With the proper perspective, it is quite impressive how far Netflix has taken a Spanish television series like The Money Heist (2017-2021), which we would probably only have enjoyed in this country if the company of streaming I would not have decided to acquire the rights and bet on it. And now with two spinoff planned, one focused on Pedro Alonso’s Berlin, is joined by an unexpected remake Oriental: Lto paper house: Korea (since 2022).
There is no doubt that the mold for the one created by Álex Pina is there, but the version he has directed Kim Hong Seon it turns out very different.
To begin with, the geographical context is not only different, but its writers choose to go to the very near future and invent a considerable change in the situation.
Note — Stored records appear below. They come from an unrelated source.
Organism: Muntiacus reevesi. Proteins placed by automatic annotation (unreviewed entries).

Sub-pathway: D-glyceraldehyde 3-phosphate and beta-D-fructose 6-phosphate from D-ribose 5-phosphate and D-xylulose 5-phosphate (non-oxidative stage)
Step 2 of 3: transaldolase (EC 2.2.1.2). Genes: FD755_011745 (A0A5N3XUC9)
  D-sedoheptulose 7-phosphate + D-glyceraldehyde 3-phosphate = D-erythrose 4-phosphate + beta-D-fructose 6-phosphate [RHEA:17053]

Sub-pathway: D-ribulose 5-phosphate from D-glucose 6-phosphate (oxidative stage)
Step 1 of 3: glucose-6-phosphate dehydrogenase (NADP(+)) (EC 1.1.1.49); glucose-6-phosphate dehydrogenase [NAD(P)(+)] (EC 1.1.1.363). Genes: FD755_015912 (A0A5N3XDQ2)
  D-glucose 6-phosphate + NADP(+) = 6-phospho-D-glucono-1,5-lactone + NADPH + H(+) [RHEA:15841]
Step 2 of 3: 6-phosphogluconolactonase (EC 3.1.1.31). Genes: FD755_002595 (A0A5J5N7T4)
  6-phospho-D-glucono-1,5-lactone + H2O = 6-phospho-D-gluconate + H(+) [RHEA:12556]
Step 3 of 3: phosphogluconate dehydrogenase (NADP(+)-dependent, decarboxylating) (EC 1.1.1.44). Genes: FD755_010828 (A0A5N3XV12)
  6-phospho-D-gluconate + NADP(+) = D-ribulose 5-phosphate + CO2 + NADPH [RHEA:10116]

Not placed at a step:
Other members. Genes: FD755_007401 (A0A5J5MJ74), FD755_011360 (A0A5N3XUP3)

Pathway: pentose phosphate pathway (carbohydrate degradation) in Muntiacus reevesi.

In addition, despite the fact that the narrator’s resource persists in each chapter with the voice in offdisdain the enigmas about their past and the most polyhedral and choose the common.
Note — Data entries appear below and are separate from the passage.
Pentose phosphate pathway in Pelosinus fermentans B4

Class: Carbohydrate degradation. Proteins placed by automatic annotation (unreviewed entries).

Sub-pathway: D-glyceraldehyde 3-phosphate and beta-D-fructose 6-phosphate from D-ribose 5-phosphate and D-xylulose 5-phosphate (non-oxidative stage)
Step 2 of 3: transaldolase (EC 2.2.1.2). Genes: tal (FB4_2497, I8RMI3)
  D-sedoheptulose 7-phosphate + D-glyceraldehyde 3-phosphate = D-erythrose 4-phosphate + beta-D-fructose 6-phosphate [RHEA:17053]

Sub-pathway: D-ribulose 5-phosphate from D-glucose 6-phosphate (oxidative stage)
Step 1 of 3: glucose-6-phosphate dehydrogenase (NADP(+)) (EC 1.1.1.49); glucose-6-phosphate dehydrogenase [NAD(P)(+)] (EC 1.1.1.363). Genes: zwf (FB4_0744, I8RB66)
  D-glucose 6-phosphate + NADP(+) = 6-phospho-D-glucono-1,5-lactone + NADPH + H(+) [RHEA:15841]
Step 2 of 3: 6-phosphogluconolactonase (EC 3.1.1.31). Genes: pgl (FB4_0743, I9ATG0)
  6-phospho-D-glucono-1,5-lactone + H2O = 6-phospho-D-gluconate + H(+) [RHEA:12556]
Step 3 of 3: phosphogluconate dehydrogenase (NADP(+)-dependent, decarboxylating) (EC 1.1.1.44). Genes: FB4_1133 (I9L511)
  6-phospho-D-gluconate + NADP(+) = D-ribulose 5-phosphate + CO2 + NADPH [RHEA:10116]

They’re bare-faced, so the plot is all about finding out what happens next. But The paper house: Korea It fails in several important aspects.
On the one hand, both the actors and their leading characters they lack the necessary charisma to be placed at the height of the Iberians. And, if Yoo Ji-tae’s Professor is analyzed, it seems indisputable that our Álvaro Morte took care to provide his with many more nuances.
The paper house: Korea
The paper house: Korea, directed by Kim Hong-seon, is so soulless and mediocre that it doesn’t even make us care what happens to its main characters. The futuristic political situation of the country that he proposes to us seems quite curious, but this comes to nothing because neither the script has the eloquence and spark of the writing by the Spanish, nor does the intrigue absorb us at any moment, nor does the audiovisual proposal shine the slightest. If you want this story to be told well, you’d better stick with the original series.
‘The paper house: Korea’, a robbery that we don’t give a damn about
In this pale reflection of Álex Pina’s proposal, the heroic perspective of the robbers is not constructed very well, at most, mostly unpleasant and almost always puerile subjects, and not even we experience empathy for them, something essential in a story like this. Nor, the verisimilitude, which suffers in the sentimental evolution of certain characters. Or an eloquence even similar to that found in the Spanish robbery scripts.
Their routine development is rushed, with Kim Hong-seon not very attentive to the details or to the fact that they have staged the episodes of The paper house: Korea with an inopportunely wild rhythm at times. And, although they give us staging and planning with some vigor, some excessive in accelerated transitions from one approach to the next, they do not come close to the very powerful staging of the work primalmuch more detailed and far from functional.
The latter is the fruit of a feverish imagination and a very evident talent for audiovisual composition, and every detail of it has been considered by Álex Pina and his team to originate and maintain the hypnosis of the spectators. But the Korean filmmaker, who was already owed multiple chapters of other series such as Black (2017), Voice (2017-2019), Son: The Guest (2018) or Luca (from 2021), It doesn’t even reach the height of bitumen on his own, by the looks of it.
A cast known throughout the world to miss
On the other hand, composer Kim Tae-seong would like to have delivered a sheet music with the overwhelming energy that resonates in our ears courtesy of Iván Martínez Lacamara and Manel Santisteban, which even has echoes of that of Hans Zimmer pera interstellar (2014) or Tom Holkenborg’s for Mad Max: Fury Road (2015). There is nothing, friends. While that of the oriental musician for The paper house: Korea complies but does not cause ecstasy some.
Sad is the recognition that Kim Hong-seon have tried to gather in the soulless remake from Netflix to a handful of interpreters that the international public remembers of successful productions. Jeon Jong-seo, her Tokyo, plays Shin Hae-mi in burning (2018); Yoo Ji-Tae, the Professor, we identify by the Woo-jin Lee of old-boy (2003); and Kim Yoon-jin, a copy of Raquel Murillo as Seon Woojin, for her Sun-Hwa Kwon from the famous lost (2004-2010).
But are not the only ones. The Berlin of The paper house: Korea possesses the face of Park Hae-soo, whose Cho Sang-woo the squid game (from 2021) you will not have forgotten; and Park Myeong-hoon, in the role of his particular Arturito as Cho Youngmin, is none other than Geun Se, of the Oscar-winning parasites (2019). And his involvement is not enough for the first six chapters to take flight from this rampant mediocrity that reaches us in streaming from the east.